■ ASSIGNMENT: Return the data below exactly, stopping after the line with "Column: 41467_2026_78760_MOESM3_ESM.xlsx-motifbreak_r-geneSymbol".

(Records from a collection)
Paper: PMC9886283 (part 65 of 238)
Gene lists read by software from the paper's tables and supplementary files (Rummagene). Names were converted to human gene symbols, whatever the organism studied; row order is not kept.

Column: Table1.XLSX-target_module_up_symbol-Unnamed_241
Caption: Click here for additional data file
Paper: PMC13809160
Gene lists read by software from the paper's tables and supplementary files (Rummagene). Names were converted to human gene symbols, whatever the organism studied; row order is not kept.

Column: 41467_2026_78760_MOESM3_ESM.xlsx-motifbreak_r-geneSymbol
Genes (395): AHR ARNT ASCL1 ASCL2 ATF2 ATF3 ATF4 ATF6 ATF6B ATF7 ATOH1 ATOH8 BACH1 BACH2 BATF3 BCL6 BMAL1 CEBPA CEBPB CEBPD CEBPE CEBPG CENPB CLOCK CREB1 CREB3 CREB5 CRX CSTA CTCF CTCFL CUX1 CUX2 DBP DDIT3 DLX2 DLX3 DLX4 DLX5 DLX6 DMBX1 DMRT1 DPRX E2F2 E2F6 E2F7 E2F8 E4F1 EBF1 EBF2 EGR1 EGR2 EGR3 EHF ELF1 ELF2 ELF3 ELF4 ELF5 ELK1 ELK3 ELK4 EOMES EPAS1 ERF ERG ESR1 ESRRA ESRRB ESRRG ETS1 ETS2 ETV1 ETV2 ETV3 ETV4 ETV5 ETV6 ETV7 EVX2 FEV FEZF1 FIGLA FLI1 FOS FOSB FOSL1 FOSL2 FOXA1 FOXA2 FOXA3 FOXB1 FOXC1 FOXC2 FOXD2 FOXE1 FOXF1 FOXG1 FOXH1 FOXI1 FOXJ2 FOXJ3 FOXK1 FOXK2 FOXL1 FOXL2 FOXM1 FOXO1 FOXO3 FOXO6 FOXP1 FOXP2 GABPA GATA3 GATA5 GBX2 GCM2 GFI1 GFI1B GLI1 GLI2 GLI3 GLIS1 GLIS2 GLIS3 GRHL1 GRHL2 GSC GSC2 HES1 HES2 HES5 HES7 HESX1 HEY1 HEY2 HIC1 HIF1A HINFP HLF HMX1 HMX2 HNF1B HNF4A HNF4G HOMEZ HSF1 HSF2 HSF4 HSF5 HSFY1 IRF1 IRF2 IRF3 IRF4 IRF6 IRF8 IRF9 IRX1 IRX2 IRX5 JUN JUNB JUND KLF10 KLF11 KLF12 KLF13 KLF16 KLF17 KLF2 KLF3 KLF4 KLF5 KLF7 KLF8 KLF9 KMT2B LBX2 LEF1 LHX6 LHX8 LYL1 MAFA MAFG MAX MBNL2 MEF2A MEF2D MEIS2 MEIS3 MESP1 MESP2 MNT MNX1 MSGN1 MSX1 MSX2 MTF1 MXI1 MYB MYC MYCN MYF5 MYF6 MYNN MYOD1 MYOG MYT1L MZF1 NEUROG2 NFAT5 NFE2 NFIA NFIB NFIC NFIL3 NFIX NFKB1 NFKB2 NFYA NFYB NFYC NHLH2 NPAS3 NPAS4 NR1D1 NR1D2 NR1H2 NR1I2 NR2C1 NR2C2 NR2E1 NR2F6 NR3C1 NR3C2 NR4A1 NR4A2 NR5A2 NRF1 NRL OLIG1 OLIG2 OLIG3 ONECUT1 OSR1 OTX1 OTX2 OVOL1 OVOL2 PAX4 PAX5 PAX6 PAX8 PDX1 PITX1 PITX2 PITX3 PRDM1 PRDM4 PRDM5 PRDM6 PRDM9 PROP1 PTF1A RARA RARB RARG RBPJ RELB REST RFX1 RFX2 RFX3 RFX4 RFX5 RFX6 RFX7 RORA RORB RORC RUNX1 RUNX2 RUNX3 RXRA RXRB SCRT1 SCRT2 SIX1 SIX2 SIX3 SIX4 SIX6 SKOR2 SMAD3 SMAD4 SMAD5 SNAI1 SNAI2 SNAI3 SOX1 SOX10 SOX12 SOX17 SOX18 SOX2 SOX3 SOX30 SOX5 SOX7 SP2 SP3 SP7 SP8 SP9 SPDEF SPI1 SPIB STAT1 STAT2 STAT3 STAT4 TBR1 TBX1 TBX15 TBX18 TBX19 TBX2 TBX20 TBX21 TBX3 TBX4 TBX5 TBX6 TCF12 TCF21 TCF4 TEAD1 TEAD2 TEAD3 TEAD4 TEF TFAP2E TFAP4 TFCP2 TFE3 TFEB TFEC TGIF1 TGIF2 TP53 TP73 TRPS1 USF1 USF2 VDR VEZF1 VSX2 WT1 XBP1 ZBED1 ZBED5 ZBTB2 ZBTB48 ZBTB6 ZEB1 ZEB2 ZFP14 ZFP3 ZFP41 ZFP42 ZFP57 ZFP90 ZFX ZIC1 ZIC2 ZIC3 ZIC5 ZIM3 ZNF10 ZNF12 ZNF146 ZNF16 ZNF18 ZNF26 ZNF28 ZNF32 ZNF34 ZNF44 ZNF74 ZNF76 ZNF8 ZNF81 ZNF85 ZNF90

Column: 41467_2026_78760_MOESM6_ESM.xlsx-Figure1e-Motif
Genes (32): ATF3 ATF4 ATF7 CDX1 CRX ELF3 ELF4 FLI1 KLF10 KLF11 KLF3 KLF4 KLF7 KLF9 MEF2A MEF2B MEF2C MEF2D OTX1 OTX2 PITX1 PITX2 PITX3 RXRA SIX1 SIX2 SIX4 SP1 SP2 SP3 SP4 SP5

Column: 41467_2026_78760_MOESM6_ESM.xlsx-Figure3d-Motif
Genes (44): ATOH8 BMAL1 CUX2 DLX1 EOMES ESR1 ESR2 FIGLA FOSB FOXB1 FOXE1 LHX5 LHX8 LMX1A MITF MZF1 NR3C1 NR3C2 NR4A2 ONECUT1 PAX1 PAX5 PAX6 PAX8 PPARG PRDM6 RAX RAX2 REL RXRA SHOX SHOX2 SPIB TBR1 TBX1 TBX20 TBX21 TFEC USF2 ZBED5 ZNF146 ZNF23 ZNF81 ZNF90

Column: 41467_2026_78760_MOESM6_ESM.xlsx-Figure4f-Motif
Genes (25): ASCL1 ASCL2 ATF6 DBP HMGA1 JUN KLF1 KLF11 KLF12 KLF3 KLF6 KLF7 MEF2A MEF2B MEF2C MEF2D MYOG SIX1 SIX4 SNAI2 SP1 SP2 SP3 SP4 SP5
Paper: PMC2262142
Gene lists read by software from the paper's tables and supplementary files (Rummagene). Names were converted to human gene symbols, whatever the organism studied; row order is not kept.

Column: pone.0001770.s004.xls-Sheet2-Unnamed_2
Caption: Only 2 genes were down-regulated (including collagen type I) (Supporting information Fig. S1 and **Table S1**)  All significantly differential expression of 123 genes of HUVECs induced by betagamma-CAT, as listed in Excel file.(0.03 MB XLS)  Click here for additional data file
Genes (78): ADAMTS1, APOLD1, ATF3, BABAM2, BCL2A1, BHLHE40, BIRC3, CCL20, CCL4, CD83, CEBPD, COL1A1, CSF2, CSRNP1, CXCL1, CXCL2, CXCL3, CXCL8, DDIT3, DDIT4, DUSP1, DUSP10, DUSP2, DUSP5, DUSP6, EGR1, EGR2, EGR3, EGR4, F3, FOS, FOSB, GEM, HES1, IFI30, IL1A, IL1B, IL1RN, IL6, ITPR1, JUN, KCNJ2, KDM6B, KITLG, KLF10, KLF2, KLF4, LIF, MCL1, MMP12, MMP9, NFKB1, NFKBIZ, NR4A1, NR4A2, NR4A3, PER1, PHLDA1, PMAIP1, PPP1R15A, PTHLH, RCAN1, RGS2, RRAD, S100A10, SELE, SMAD6, SOCS3, SPP1, STC1, SYNE1, TNFAIP3, TNFSF15, TRIB1, TSLP, TYROBP, ZC3H12A, ZFP36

■ YOUR RESPONSE:
Paper: PMC9886283 (part 65 of 238)
Gene lists read by software from the paper's tables and supplementary files (Rummagene). Names were converted to human gene symbols, whatever the organism studied; row order is not kept.

Column: Table1.XLSX-target_module_up_symbol-Unnamed_241
Caption: Click here for additional data file
Paper: PMC13809160
Gene lists read by software from the paper's tables and supplementary files (Rummagene). Names were converted to human gene symbols, whatever the organism studied; row order is not kept.

Column: 41467_2026_78760_MOESM3_ESM.xlsx-motifbreak_r-geneSymbol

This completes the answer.